The MHP is the fourth largest party in parliament but the AKP needs its support for the 330 votes required to call a referendum to approve the issue.

Elections in 2019

If approved, Turkey would head to general and presidential elections in November 2019.

The draft law says the president would be elected for a five-year term and be elected twice. If Erdogan's existing time as president is not counted in this, it means that in theory he could stay in office until 2029.

The president will also appoint one or more vice-presidents.

"The vice president and ministers shall be responsible to the president," the text says.

However it was not clear if the office of the prime minister would be scrapped.

Prime Minister Binali Yildirim told reporters that the reform would end "confusion" and "strengthen both the parliament and the executive."

He said he would make a detailed statement on Sunday.

Erdogan, 62, became Turkey's first popularly elected president in August 2014, after more than a decade as premier.

He immediately revamped an office which had until then been seen as largely ceremonial.
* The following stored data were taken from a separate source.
iECs_1301_b (domvie/RobustQ): genome-scale metabolic model of an organism or community that the file does not name
File iECs_1301_b.xml in the GitHub repository domvie/RobustQ.

The model has 1666 reactions, 2315 metabolites and 955 genes. Metabolites by compartment: cytoplasm 1067, periplasm 472, boundary 391, extracellular 385.

Subsystems (reactions, genes):
- Glycerophospholipid Metabolism: 222, 23
- Transport, Inner Membrane: 209, 144
- Cofactor and Prosthetic Group Biosynthesis: 167, 145
- Nucleotide Salvage Pathway: 115, 72
- Cell Envelope Biosynthesis: 114, 35
- Exchange and demand reactions: 107, 0
- Transport, Outer Membrane Porin: 100, 7
- Inorganic Ion Transport and Metabolism: 85, 60
- Alternate Carbon Metabolism: 68, 67
- Membrane Lipid Metabolism: 52, 14
- Murein Recycling: 38, 29
- Arginine and Proline Metabolism: 35, 33
- Oxidative Phosphorylation: 33, 72
- Purine and Pyrimidine Biosynthesis: 26, 22
- Lipopolysaccharide Biosynthesis / Recycling: 23, 21
- Tyrosine, Tryptophan, and Phenylalanine Metabolism: 21, 22
- Glycolysis/Gluconeogenesis: 21, 31
- Transport, Outer Membrane: 20, 11
- Threonine and Lysine Metabolism: 17, 17
- Valine, Leucine, and Isoleucine Metabolism: 16, 15
- Murein Biosynthesis: 15, 10
- Citric Acid Cycle: 14, 21
- Methionine Metabolism: 13, 13
- Transport: 13, 8
- Pentose Phosphate Pathway: 12, 12
- Unassigned: 11, 20
- Glycine and Serine Metabolism: 11, 12
- Pyruvate Metabolism: 10, 38
- Cysteine Metabolism: 10, 22
- Alanine and Aspartate Metabolism: 10, 13
- Histidine Metabolism: 10, 9
- Methylglyoxal Metabolism: 9, 8
- Folate Metabolism: 9, 10
- Anaplerotic Reactions: 8, 9
- Exchange: 6, 2
- Glutamate Metabolism: 4, 7
- Glyoxylate Metabolism: 4, 4
- Inner Membrane: 3, 0
- Reactions with no subsystem: 2, 1
- Nitrogen Metabolism: 2, 2
- Transport Inner Membrane: 1, 0
- Glutamate metabolism: 1, 2
- Urea Cycle: 1, 3
- purine metabolism: 1, 1

Biomass reaction E. coli biomass objective function (iJO1366) - core - with 53.95 GAM estimate: 0.290529 L-Isoleucine [cytoplasm] + 0.253687 L-Threonine [cytoplasm] + 0.017868 phosphatidylethanolamine (dihexadecanoyl, n-C16:0) [cytoplasm] + 0.000709 Cu2+ [cytoplasm] + 0.133508 CTP [cytoplasm] + 0.000576 Coenzyme A [cytoplasm] + 0.000223 10-Formyltetrahydrofolate [cytoplasm] + 48.6015 H2O [cytoplasm] + 0.221055 L-Proline [cytoplasm] + 0.005205 Calcium [cytoplasm] + 0.26316 L-Glutamine [cytoplasm] + 0.295792 L-Arginine [cytoplasm] + 0.241055 L-Aspartate [cytoplasm] + 0.027017 dCTP [cytoplasm] + 0.001831 Nicotinamide adenine dinucleotide [cytoplasm] + 0.00026 [4Fe-4S] iron-sulfur cluster [cytoplasm] + 0.000223 5,6,7,8-Tetrahydrofolate [cytoplasm] + 0.000223 Pyridoxal 5'-phosphate [cytoplasm] + 0.000223 Thiamine diphosphate [cytoplasm] + 0.153686 L-Methionine [cytoplasm] + 0.09158 L-Cysteine [cytoplasm] + 0.008675 magnesium [cytoplasm] + 0.185265 L-Phenylalanine [cytoplasm] + 7e-06 Molybdate [cytoplasm] + 0.137896 L-Tyrosine [cytoplasm] + 0.000223 Riboflavin [cytoplasm] + 0.000122 bis-molybdopterin guanine dinucleotide [cytoplasm] + 0.000341 Zinc [cytoplasm] + 0.026166 dATP [cytoplasm] + 0.000223 2-Octaprenyl-6-hydroxyphenol [cytoplasm] + 0.241055 L-Asparagine [cytoplasm] + 0.054154 phosphatidylethanolamine (dihexadec-9enoyl, n-C16:1) [cytoplasm] + 2.6e-05 [2Fe-2S] iron-sulfur cluster [cytoplasm] + 0.000223 Flavin adenine dinucleotide oxidized [cytoplasm] + 0.056843 L-Tryptophan [cytoplasm] + 0.000691 Mn2+ [cytoplasm] + 0.027017 dGTP [cytoplasm] + 0.007808 Fe3+ [cytoplasm] + 0.026166 dTTP [cytoplasm] + 0.195193 potassium [cytoplasm] + 0.013013 Ammonium [cytoplasm] + 0.215096 GTP [cytoplasm] + 0.000223 Siroheme [cytoplasm] + 0.215792 L-Serine [cytoplasm] + 0.094738 L-Histidine [cytoplasm] + 0.144104 UTP [cytoplasm] + 0.019456 KDO(2)-lipid IV(A) [extracellular] + 0.013894 two disacharide linked murein units, pentapeptide crosslinked tetrapeptide (A2pm->D-ala) (middle of chain) [periplasm] + 2.5e-05 Co2+ [cytoplasm] + 0.513689 L-Alanine [cytoplasm] + 0.000223 S-Adenosyl-L-methionine [cytoplasm] + 0.006715 Fe2+ [cytoplasm] + 0.045946 phosphatidylethanolamine (dihexadecanoyl, n-C16:0) [periplasm] + 2e-06 Biotin [cytoplasm] + 0.26316 L-Glutamate [cytoplasm] + 0.005205 Chloride [cytoplasm] + 0.343161 L-Lysine [cytoplasm] + 0.000447 Nicotinamide adenine dinucleotide phosphate [cytoplasm] + 0.423162 L-Valine [cytoplasm] + 0.612638 Glycine [cytoplasm] + 0.000323 nickel [cytoplasm] + 54.1248 ATP [cytoplasm] + 0.02106 phosphatidylethanolamine (dihexadec-9enoyl, n-C16:1) [periplasm] + 0.004338 Sulfate [cytoplasm] + 0.000223 Protoheme [cytoplasm] + 0.450531 L-Leucine [cytoplasm] + 0.000223 5,10-Methylenetetrahydrofolate [cytoplasm] + 5.5e-05 Undecaprenyl diphosphate [cytoplasm] => 53.95 ADP [cytoplasm] + 53.9457 Phosphate [cytoplasm] + 0.773903 Diphosphate [cytoplasm] + 53.95 H+ [cytoplasm]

- 'Beginning of a new era'-

Addressing an Istanbul rally before the bill was presented to parliament, Erdogan said he hoped it would receive enough votes in the 550-seat parliament to enable it to be put to a referendum.

"God willing, it will be the beginning of a new era," Erdogan said.

The AKP has only 316 seats (excluding the speaker of the parliament) and needs at least 14 votes from the MHP to secure a three-fifths majority required to call the referendum.

Deputy Prime Minister Nurettin Canikli said on Friday a referendum could take place in March, April or May.

The main opposition Republican People's Party (CHP) and the pro-Kurdish Peoples' Democratic Party (HDP) vehemently oppose changing the parliamentary system.

HDP co-leader Selahattin Demirtas, who launched a political campaign to oppose the new system, is under arrest on charges of terror group links along with nine fellow HDP MPs.

CHP leader Kemal Kilicdaroglu on Friday said the changes risked wrecking the parliamentary system, adding: "This is a regime change, not a system change."